Records from a data collection =
|---|

Transcription factor: NR1D2 (nuclear receptor subfamily 1 group D member 2)
Species: Homo sapiens
Database: ChEA3 tissue library, prostate
Content: genes co-expressed with the factor in samples of this tissue

Co-expressed genes (300):
SP3, PREPL, JMY, RYBP, ZNF654, ZBTB21, LYSMD3, CAPN7, KLHL24, EPC2, CGGBP1, SERINC1, FNIP1, ZNF148, PUM2, PJA2, PANK3, ATF2, PRKD3, TRAK2, NR3C2, SPAST, SMAD5, SLC30A9, MAP3K2,
ZNF24, CCDC93, LMBRD2, MIER3, RAB33B, ARFIP1, MFSD6, UBTD2, DCUN1D1, BLTP3B, MTX3, ZC2HC1A, METTL14, UBXN7, STRN, FAM13B, SLC49A4, TNKS, MOB1B, RB1CC1, MATR3, CPEB4, RAB5A, ZNF510, GPBP1,
HBP1, APPL1, CHIC1, MARCHF6, FMR1, FYTTD1, ZBTB41, STAM2, FAM168B, SPIN1, BCL2L11, RCHY1, PRKAR1A, FAM199X, TRIM23, PIK3CA, KIDINS220, SHOC2, FCHO2, FXR1, LANCL1, SNX30, RPE, ARB2A, C5orf24,
C9orf72, SIRT1, LNPK, SLC25A46, ARL6, UBP1, TOP2B, GNPDA2, RMND5A, ZNF41, ARL8B, PELI2, DCUN1D4, FAM76B, CHM, RIMOC1, PRKAA1, ZNF260, AP1AR, CTDSPL2, RBM27, PGGT1B, SPOPL, CNST, TMEM106B,
TRAPPC11, PEX13, MSL2, LATS1, CREB1, WDR5B, KIAA1143, PPP4R3B, ACAP2, TCAIM, SOCS6, ATF6, SCARB2, WDR48, STK38L, VPS37A, CRYBG3, ARRDC3, TAPT1, DCTN4, NEK7, JAK2, PNPLA8, TBC1D9, TSLIG2,
ZNF197, UBR3, ZNF354C, IGIP, EPM2AIP1, ZNF12, SCYL2, ATP11B, REST, CRBN, TMED7, WDFY1, FEM1B, FBXL3, ZBTB26, NXT2, TENT2, CYLD, RRAGD, TMEM263, HNRNPH2, G3BP2, KLHL28, CCNT2, RRM2B,
CHMP2B, MICU3, WASHC4, CDC40, RAB8B, ZNF254, KLHL9, DNAJB14, ELMOD2, PDCD6IP, TMEM167A, NEK4, ZNF134, CLCN3, ZNF441, ZFYVE16, RBAK, ZNF680, ATP11C, BMPR2, BNIP3L, FEM1C, TBC1D5, ZNF217, CSNK1G3,
ALS2, USP46, UBXN2B, MED13, TBC1D23, ANKRD28, ZNF184, ATPSCKMT, CDC50A, LZTFL1, NSUN3, USP37, SEPSECS, SOCS5, ITGAV, PPP1CB, THAP9, GAB1, DENND11, TTC33, TMEM170B, PTPN4, ADAM10, RAPGEF6, LPIN2,
RNF38, THUMPD3, RNF141, SMIM15, FZD3, KLF11, RP2, SF3B1, PCMTD1, CUL4B, ALCAM, ZNF518B, PPIL4, RLIM, WASL, MKRN2, TBCEL, NDFIP1, MAP3K1, GNA13, MOB4, FBXL4, ETNK1, MAP4K3, ARMCX3,
ZNF800, ZNF627, KLHL15, AZI2, RMP64, WDR26, PBRM1, CMTM6, CANX, EIF4E3, SESN3, ZNF770, MED23, ICE1, ZBTB11, SLC5A3, RAB22A, AFF4, PRRC1, SACM1L, COQ10B, TRAPPC6B, USP45, STT3B, TBC1D15,
SESTD1, CDC42SE2, JADE3, LAMTOR3, APPBP2, MSH3, CAB39, ZNF28, UBA5, FNBP1L, CCDC50, ZFP62, CCNG2, ETFDH, BBS7, PCNP, YTHDC2, PTAR1, SP4, USP9X, XRN1, RAB21, ZNF112, FBXO3, DCAF17,
ETAA1, CMTR2, AUH, VPS8, ARL5A, ZNF736, SNX18, OCLN, SENP7, GXYLT1, PPM1A, SMARCAD1, GOLPH3L, CDC37L1, SLC35A5, ANKRA2, TRAPPC8, POLK, TRAPPC13, ZNF658, DYNC1LI1, ZNF678, UBA3, ZNF776, OGA
Relations of Homo sapiens HIGD1B in curated interaction databases, through Pathway Commons

HIGD1B interacts with MYZAP (IntAct/BioGRID/HPRD) [PMID 16169070]; POLR2M (IntAct/BioGRID/HPRD) [PMID 16169070].
cell pole
Homo sapiens, Harmonizome dataset COMPARTMENTS Text-mining Protein Localization Evidence Scores

Either of two different areas at opposite ends of an axis of a cell. (Gene Ontology, GO_0060187)

Set type: cellular component
Association: protein-cellular component associations from automated text-mining of biomedical literature
Measurement: association by text-mining

Genes (135):
MAST4, DYRK1A, FMN1, CLIP1, ANLN, CLPX, KLHL2, MYO5A, IYD, RAB40AL, DNAH8, STK38, GJA1, POTEI, ACT, POTEF, ACTG2, GPD1L, BIN3, AGPS, ACTA2, RANGRF, ARHGAP1, CAMKK2, PKP2,
KLK7, TFPI, CACNA1C, PPP1R7, GGN, IKZF1, KIF1A, CLPP, EDN2, ANP32A, TRPM5, SFTPA2, SEMA3C, MAP4K2, DNM2, MSR1, DUOXA1, ANKK1, DUOX1, RAB11B, CD164, PPA1, VARS1, RND1, CDK1,
SLCO4A1, ESX1, ARHGAP18, RAB43, STARD13, KIF20A, SLCO1C1, ARPC3, ECI1, CYS1, NR2E3, EXOC5, RPL10AP3, CETN1, GRIK4, MEF2D, ERC1, GALNS, TPM1, NMS, HAMP, UBR5, SFTPA1, CLPB, PTPA,
LAP3, RPL10A, MLN, GJA4, RPGR, PRMT5, GJA5, JMJD6, AKT1, NMT1, ALYREF, TP53INP1, LRBA, SCN5A, DUT, BTC, ASRGL1, GIP, YKT6, SCN4A, ANPEP, ACTB, MAP4, RAB2A, CYTH1,
SERPINA4, PIK3C2A, PPP1R12A, PFN4, PFN2, CTSD, PFN1, DECR1, PYGB, PYGL, PYGM, MAP2, GSN, MAPT, WAS, PTCH1, UBE2H, KCNJ12, MANBA, KCNJ10, CPA6, TMOD4, SIRT7, SIRT4, SIRT5,
CENPE, CKAP5, SEPTIN7, HLA-E, SIRT6, CPB1, MEF2C, MDH2, MDH1, NSF
Organism: Homo sapiens
Source: KEA3, Cheng.PPI library
Content: binding partners compiled by Cheng and colleagues

Interacting proteins (30):
RACK1, HSPB1, MAPK13, PLCG2, SYK, PLCG1, BTK, TP53, CDH1, EGFR, PRKCE, PPP1R14A, IGF1R, SRC, COPS7A, HDAC5, HDAC7, C1QBP, COPS5, YWHAQ, YWHAZ, KIDINS220, MAPK9, PRKCH, MARK2,
ABL1, COPS2, MT2A, MAPK8, EPAS1

Kinase: PRKD1 (protein kinase D1)
# EMX2 (empty spiracles homeobox 2)

Organism: Homo sapiens
Source: ChEA3 tissue library, pancreas
Content: genes co-expressed with the factor in samples of this tissue

Co-expressed genes (300):
GPR85, CTD-2062F14.2, RPS3AP46, PPM1N, VN1R8P, RP5-928E24.4, RP11-480O10.2, RP11-159K7.1, HMGN1P14, GBP1P1, PPP1R12BP1, UBE2HP1, CDY7P, RP5-964H19.2, RPL7AP69, SEC63P2, RP11-638L3.4, RP11-266E8.2, PRAMEF17, MTHFD2P1, RP6-159A1.2, GNAQP1, SLC25A48, CTD-2299E8.1, RP11-329N22.2,
GCM1, PSMC1P3, MTATP8P2, AK6P2, RP11-534I8.1, BRD7P1, OR7E55P, CELF5, RP3-455H14.1, RP11-307L3.2, RPS5P7, RP11-382J24.2, AC025263.3, AC004386.4, ZNF736P11Y, RP11-43P5.1, LARP1BP1, RP11-93O17.2, DNAJB5P1, ZNF66, FARSBP1, KRTAP5-4, AC091493.1, FGF8, AC008686.1,
EFR3B, RP13-383K5.4, CTD-3233P19.8, RP11-1217F2.22, RPGRIP1, CYCSP35, RP11-703I16.3, RP11-350G24.2, RPL22P18, SCUBE1, SLC35G3, RP11-420K14.1, MSX1, RP11-66N5.2, MYOG, RP11-113I24.1, CTAGE12P, OR8B5P, HTATSF1P1, CDC42SE1, OR7E148P, MTND4P13, RP11-548N1.1, RP11-104C4.6, RP11-531F16.3,
OR2H2, TSPY5P, RP11-472B18.1, IMPDH1P6, OR7E21P, RPS2P45, ZNF72BP, LMO3, AC090453.1, OTUD4P1, CD3G, SDAD1P2, VEZF1P1, CRB1, RP11-628J14.1, MARK2P8, CDKL1, DASS-23B5.1, UBTFL9, NDUFB4P2, RP4-775C13.1, UBE2NL, OR7E35P, IFNL3P1, ADRB1,
RPS20P35, MTND1P14, ZNF284, ERHP1, SULT1A1, PDGFA, RP11-364M6.1, RP11-309P22.1, RPL23AP19, LYPD4, RHD, TPT1P12, GRM3, ABC7-42418200C9.1, RP1-292B18.1, RP11-532L16.1, SYCP3, MTND2P40, TBR1, KLLN, NIFKP4, SDHCP4, ZNF92P2, MTND5P21, CMB9-14B22.1,
RP11-342F17.2, PPP1R2B, HNRNPA1P47, RP11-883G10.1, WIF1, RP3-341D10.1, FAM110D, RP11-503N18.5, CCNDBP1, FUCA1P1, SHLD2P2, AC073264.10, KXD1, AC010733.5, RPL6P21, TPT1P11, UBTFL11, PCNX2, MYADML, NPM1P14, ALG14, CIBAR1P1, CTD-2538A21.1, PPIL6, RPS3AP5,
KB-1980E6.2, CT55, TTC39C, FAM76A, RNASEH2B, BCDIN3D, TUBB4BP7, DLX6, NT5C3AP1, RP11-494M8.1, RP11-347H15.2, DCUN1D3, ZNF688, ZNF723, YWHAQP7, RP11-451G4.2, RP11-354K4.1, EYA1, NPM1P11, RP11-21G15.1, AC004938.5, AC017078.1, RPL7P36, RP5-994D16.11, AC073055.2,
TMEM239, SERBP1P1, RP11-473P24.2, TEX56P, HMGB3P5, USF1, GDPGP1, SVIL2P, ARIH1, PGBD4, OPRK1, GTF2IRD2P1, DDX6P2, SRGAP2B, HNRNPA1P28, ERBB4, CNR2, RP4-673D20.6, AKAP17BP, AICDA, RHOXF2B, SLC13A1, MS4A10, SHCBP1L, CCNL2P1,
WNT3, MIR9-1HG, RP11-792A8.3, CD47, FGF18, INTS6, RPS6P21, ENO4, RP4-791C19.1, SPMIP2, MYO3B, RAD51AP1P1, EIF2S2P5, CSF2RA, ZNF285, MARVELD2, CACNG2, RP11-163G10.2, SALL3, RP11-474L11.5, RP11-608O8.2, SDC3, CNDP1, PMS2P5, RP11-383G6.4,
YWHAZP3, ZNF849P, RP11-349N19.2, BAG4, ZNF733P, RPL4P1, KLHL34, OFD1P17, SCRG1, RP1-34L19.1, NAP1L1P2, RP11-256K7.1, AC015688.3, ZNF519P3, ST13P3, CFAP53, GSTA9P, HNRNPA1P23, SLC60A2P1, PSG2, HSP90AB3P, PGK1P2, RP11-466F5.9, SERAC1, IL5RA,
TUBBP2, RPL7AP64, RP11-129B9.1, GAN, RP11-613H2.2, AC013470.6, RPL7AP31, STAR, EEF1GP3, ELAVL3, RPL23AP48, LILRA5, ADNP, HS3ST3B1, RP11-112N23.1, CSRP3, RP11-359H18.2, MS4A2, PPIAL4G, BROX, RP11-694O4.1, TNIP3, NDUFAF4P2, RP11-123C21.2, SPATA6,
ZNF680P1, RP11-462L8.2, AC108039.1, RP11-179A10.2, RP11-114M5.1, BNIP3P8, USP44, RP11-516A11.1, MTND5P29, ZNF736P1Y, SENP2, FMR1, RP11-39C10.1, NKX3-1, RP11-362F19.2, KIAA1210, TPM4P1, IBA57, EEF1A1P31, PRSS3P1, GPATCH2, ATP8A2P2, LRRC37A, SLC26A4, NMD3P1
GO term: centriolar satellite
Species: Drosophila melanogaster
Database: Gene Ontology annotations
Description: A small (70-100 nm) cytoplasmic granule that contains a number of centrosomal proteins; centriolar satellites traffic toward microtubule minus ends and are enriched near the centrosome.
Identifier: GO:0034451
Parent terms: is a cellular anatomical structure; part of centrosome
Aspect: cellular component
Evidence codes: IBA biological aspect of ancestor; IEA electronic annotation

Genes annotated directly (1):
- BBS5 (Bardet-Biedl syndrome 5): located in, IEA

Genes annotated directly: is active in, IBA (5):
- Cep290 (Centrosomal protein 290kDa)
- CG13032 (uncharacterized protein)
- CG17816 (uncharacterized protein)
- dila (dilatory)
- Zmynd10 (Zinc finger MYND-type containing 10)
BEST3 (Homo sapiens): relations recorded in curated interaction databases

BEST3 interacts with GSC2 (IntAct/BioGRID) [PMID 32296183].
ULIXERTINIB
Homo sapiens, Harmonizome dataset DGIdb Drug Targets 2026

Link: https://dgidb.org/results?searchType=drug&searchTerms=ULIXERTINIB
Set type: drug
Association: protein-drug associations by data aggregation and curation
Measurement: association by data aggregation

Genes (9):
EPHB2 FBXW7 CDKN2A BRAF NRAS MAP2K1 MAPK3 HRAS MAPK1
Organism: Homo sapiens
Source: Harmonizome dataset COMPARTMENTS Curated Protein Localization Evidence Scores
Set type: cellular component
Association: protein-cellular component associations by integrating evidence from manual literature curation
Measurement: association by literature curation

Genes (13):
- ACTN2 (actinin alpha 2)
- ACTN1 (actinin alpha 1)
- ACTN4 (actinin alpha 4)
- RAB25 (RAB25, member RAS oncogene family)
- MYOZ1 (myozenin 1)
- CAPN2 (calpain 2)
- F2RL1 (F2R like trypsin receptor 1)
- ARRB1 (arrestin beta 1)
- MAPK1 (mitogen-activated protein kinase 1)
- MAPK3 (mitogen-activated protein kinase 3)
- RAF1 (Raf-1 proto-oncogene, serine/threonine kinase)
- CNP (2',3'-cyclic nucleotide 3' phosphodiesterase)
- KLHL41 (kelch like family member 41)

Set: pseudopodium
A temporary cytoplasmic extrusion by means of which an ameba or other ameboid organism or cell moves about or engulfs food. (BRENDA Tissue and Enzyme Source Ontology, BTO_0002610)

|---|

Work task =
Please give an exact copy of the lines above, beginning with the line containing "Description: A small" and running through the line containing "Identifier: GO:0034451", and of no other lines.

Written answer =
Description: A small (70-100 nm) cytoplasmic granule that contains a number of centrosomal proteins; centriolar satellites traffic toward microtubule minus ends and are enriched near the centrosome.
Identifier: GO:0034451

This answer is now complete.